Politikus Partai Golkar ini mengungkapkan, sebenarnya DPR ingin ada pembicaraan tiga pihak antara pemerintah, MK, dan DPR. Hal itu diperlukan agar di dalam pengambilan keputusan tidak terjadi tabrakan aturan sebagaimana yang telah diatur di dalam UU.
Selain itu ada permasalahan lain yang masih buntu. Hal itu terkait keinginan pemerintah agar syarat dukungan pencalonan tetap 20-25 persen. Namun, di sisi lain banyak fraksi yang menghendaki agar syarat itu diturunkan menjadi 15-20 persen.
Golkar, kata dia, dalam posisi mendukung keduanya. Menurut dia, jika syarat itu diturunkan, maka penyelenggaraan pilkada akan semakin ramai.
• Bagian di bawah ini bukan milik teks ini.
- 2 H2O + Histidyl-Glutaminyl-Alanine -> alanine + glutamine + histidine in the cytosol. Metabolism (Formation/Degradation) of HisGlnAla, no gene assigned. Closed in the default model.
- H2O + Histidyl-Glutamate -> glutamate + histidine in the cytosol. Metabolism (Formation/Degradation) of HisGlu, no gene assigned. Closed in the default model.
- 2 H2O + Histidyl-Glutamyl-Glutamine -> glutamate + glutamine + histidine in the cytosol. Metabolism (Formation/Degradation) of HisGluGln, no gene assigned. Closed in the default model.
- 2 H2O + Histidyl-Lysyl-Lysine -> glycine + histidine + lysine in the cytosol. Metabolism (Formation/Degradation) of HisGlyLys, no gene assigned. Closed in the default model.
- 2 H2O + Histidyl-Histidyl-Lysine -> 2 histidine + lysine in the cytosol. Metabolism (Formation/Degradation) of HisHisLys, no gene assigned. Closed in the default model.
- 2 H2O + Histidyl-Lysyl-Alanine -> alanine + histidine + lysine in the cytosol. Metabolism (Formation/Degradation) of HisLysAla, no gene assigned. Closed in the default model.
- 2 H2O + Histidyl-Lysyl-Glutamate -> glutamate + histidine + lysine in the cytosol. Metabolism (Formation/Degradation) of HisLysGlu, no gene assigned. Closed in the default model.
- 2 H2O + Histidyl-Lysyl-Isoleucine -> histidine + isoleucine + lysine in the cytosol. Metabolism (Formation/Degradation) of HisLysIle, no gene assigned. Closed in the default model.
- 2 H2O + Histidyl-Lysyl-Threonine -> histidine + lysine + threonine in the cytosol. Metabolism (Formation/Degradation) of HisLysThr, no gene assigned. Closed in the default model.
- 2 H2O + Histidyl-Lysyl-Valine -> histidine + lysine + valine in the cytosol. Metabolism (Formation/Degradation) of HisLysVal, no gene assigned. Closed in the default model.
- H2O + Histidyl-Methionine -> histidine + methionine in the cytosol. Metabolism (Formation/Degradation) of HisMet, no gene assigned. Closed in the default model.
- 2 H2O + Histidyl-Methionyl-Glutamine -> glutamine + histidine + methionine in the cytosol. Metabolism (Formation/Degradation) of HisMetGln, no gene assigned. Closed in the default model.
- 2 H2O + Histidyl-Phenylalanyl-Arginine -> arginine + histidine + phenylalanine in the cytosol. Metabolism (Formation/Degradation) of HisPheArg, no gene assigned. Closed in the default model.
- 2 H2O + Histidyl-Prolyl-Lysine -> histidine + lysine + proline in the cytosol. Metabolism (Formation/Degradation) of HisProLys, no gene assigned. Closed in the default model.
- 2 H2O + Histidyl-Tryptophanyl-Histidine -> 2 histidine + tryptophan in the cytosol. Metabolism (Formation/Degradation) of HisTrpHis, no gene assigned. Closed in the default model.
- 2 H2O + Isoleucyl-Arginyl-Isoleucine -> arginine + 2 isoleucine in the cytosol. Metabolism (Formation/Degradation) of IleArgIle, no gene assigned. Closed in the default model.
- 2 H2O + Isoleucyl-Asparaginyl-Histidine -> asparagine + histidine + isoleucine in the cytosol. Metabolism (Formation/Degradation) of IleAsnHis, no gene assigned. Closed in the default model.
- H2O + Isolecyl-Aspartate -> aspartate + isoleucine in the cytosol. Metabolism (Formation/Degradation) of IleAsp, no gene assigned. Closed in the default model.
- 2 H2O + Isolecyl-Glutaminyl-Glutamate -> glutamate + glutamine + isoleucine in the cytosol. Metabolism (Formation/Degradation) of IleGlnGlu, no gene assigned. Closed in the default model.
- 2 H2O + Isolecyl-Glycyl-Arginine -> arginine + glycine + isoleucine in the cytosol. Metabolism (Formation/Degradation) of IleGlyArg, no gene assigned. Closed in the default model.
- 2 H2O + Isolecyl-Prolyl-Lysine -> isoleucine + lysine + proline in the cytosol. Metabolism (Formation/Degradation) of IleProLys, no gene assigned. Closed in the default model.
- 2 H2O + Isolecyl-Seryl-Arginine -> arginine + isoleucine + serine in the cytosol. Metabolism (Formation/Degradation) of IleSerArg, no gene assigned. Closed in the default model.
- 2 H2O + Isolecyl-Tryptophanyl-Tyrosine -> isoleucine + tryptophan + tyrosine in the cytosol. Metabolism (Formation/Degradation) of IleTrptyr, no gene assigned. Closed in the default model.
- 2 H2O + Leucyl-Alanyl-Arginine -> alanine + arginine + leucine in the cytosol. Metabolism (Formation/Degradation) of LeuAlaArg, no gene assigned. Closed in the default model.
- 2 H2O + Leucyl-Asparaginyl-Aspartate -> asparagine + aspartate + leucine in the cytosol. Metabolism (Formation/Degradation) of LeuAsnAsp, no gene assigned. Closed in the default model.
- 2 H2O + Leucyl-Aspartyl-Lysine -> aspartate + leucine + lysine in the cytosol. Metabolism (Formation/Degradation) of LeuAspLys, no gene assigned. Closed in the default model.
- 2 H2O + Leucyl-Leucyl-Tryptophan -> 2 leucine + tryptophan in the cytosol. Metabolism (Formation/Degradation) of LeuLeuTrp, no gene assigned. Closed in the default model.
- H2O + Leucyl-Proline -> leucine + proline in the cytosol. Metabolism (Formation/Degradation) of LeuPro, no gene assigned. Closed in the default model.
- 2 H2O + Leucyl-Prolyl-Arginine -> arginine + leucine + proline in the cytosol. Metabolism (Formation/Degradation) of LeuProArg, no gene assigned. Closed in the default model.
- 2 H2O + Leucyl-Seryl-Tryptophan -> leucine + serine + tryptophan in the cytosol. Metabolism (Formation/Degradation) of LeuSerTrp, no gene assigned. Closed in the default model.
- H2O + Leucyl-Tryptophan -> leucine + tryptophan in the cytosol. Metabolism (Formation/Degradation) of LeuTrp, no gene assigned. Closed in the default model.
- 2 H2O + Leucyl-Tryptophanyl-Arginine -> arginine + leucine + tryptophan in the cytosol. Metabolism (Formation/Degradation) of LeuTrpArg, no gene assigned. Closed in the default model.
- 2 H2O + Leucyl-Tyrosyl-Tyrosine -> leucine + 2 tyrosine in the cytosol. Metabolism (Formation/Degradation) of Leutyrtyr, no gene assigned. Closed in the default model.
- H2O + Leucyl-Valine -> leucine + valine in the cytosol. Metabolism (Formation/Degradation) of LeuVal, no gene assigned. Closed in the default model.
- H+ + 2 H2O + Lysyl-Arginyl-Leucine -> arginine + leucine + lysine in the cytosol. Metabolism (Formation/Degradation) of LysArgLeu, no gene assigned. Closed in the default model.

Sebab, calon yang mengikuti akan semakin banyak.
"Jangan sampai nanti justru banyak calon tunggal terjadi," kata dia.
Di sisi lain, Golkar juga mendukung penguatan kualitas calon yang akan maju. Kendati demikian, ia tak sepakat, apabila semakin tingginya prosentase dukungan menjadi indikasi jika calon yang diusung akan semakin berkualitas, sebagaimana argumentasi pemerintah.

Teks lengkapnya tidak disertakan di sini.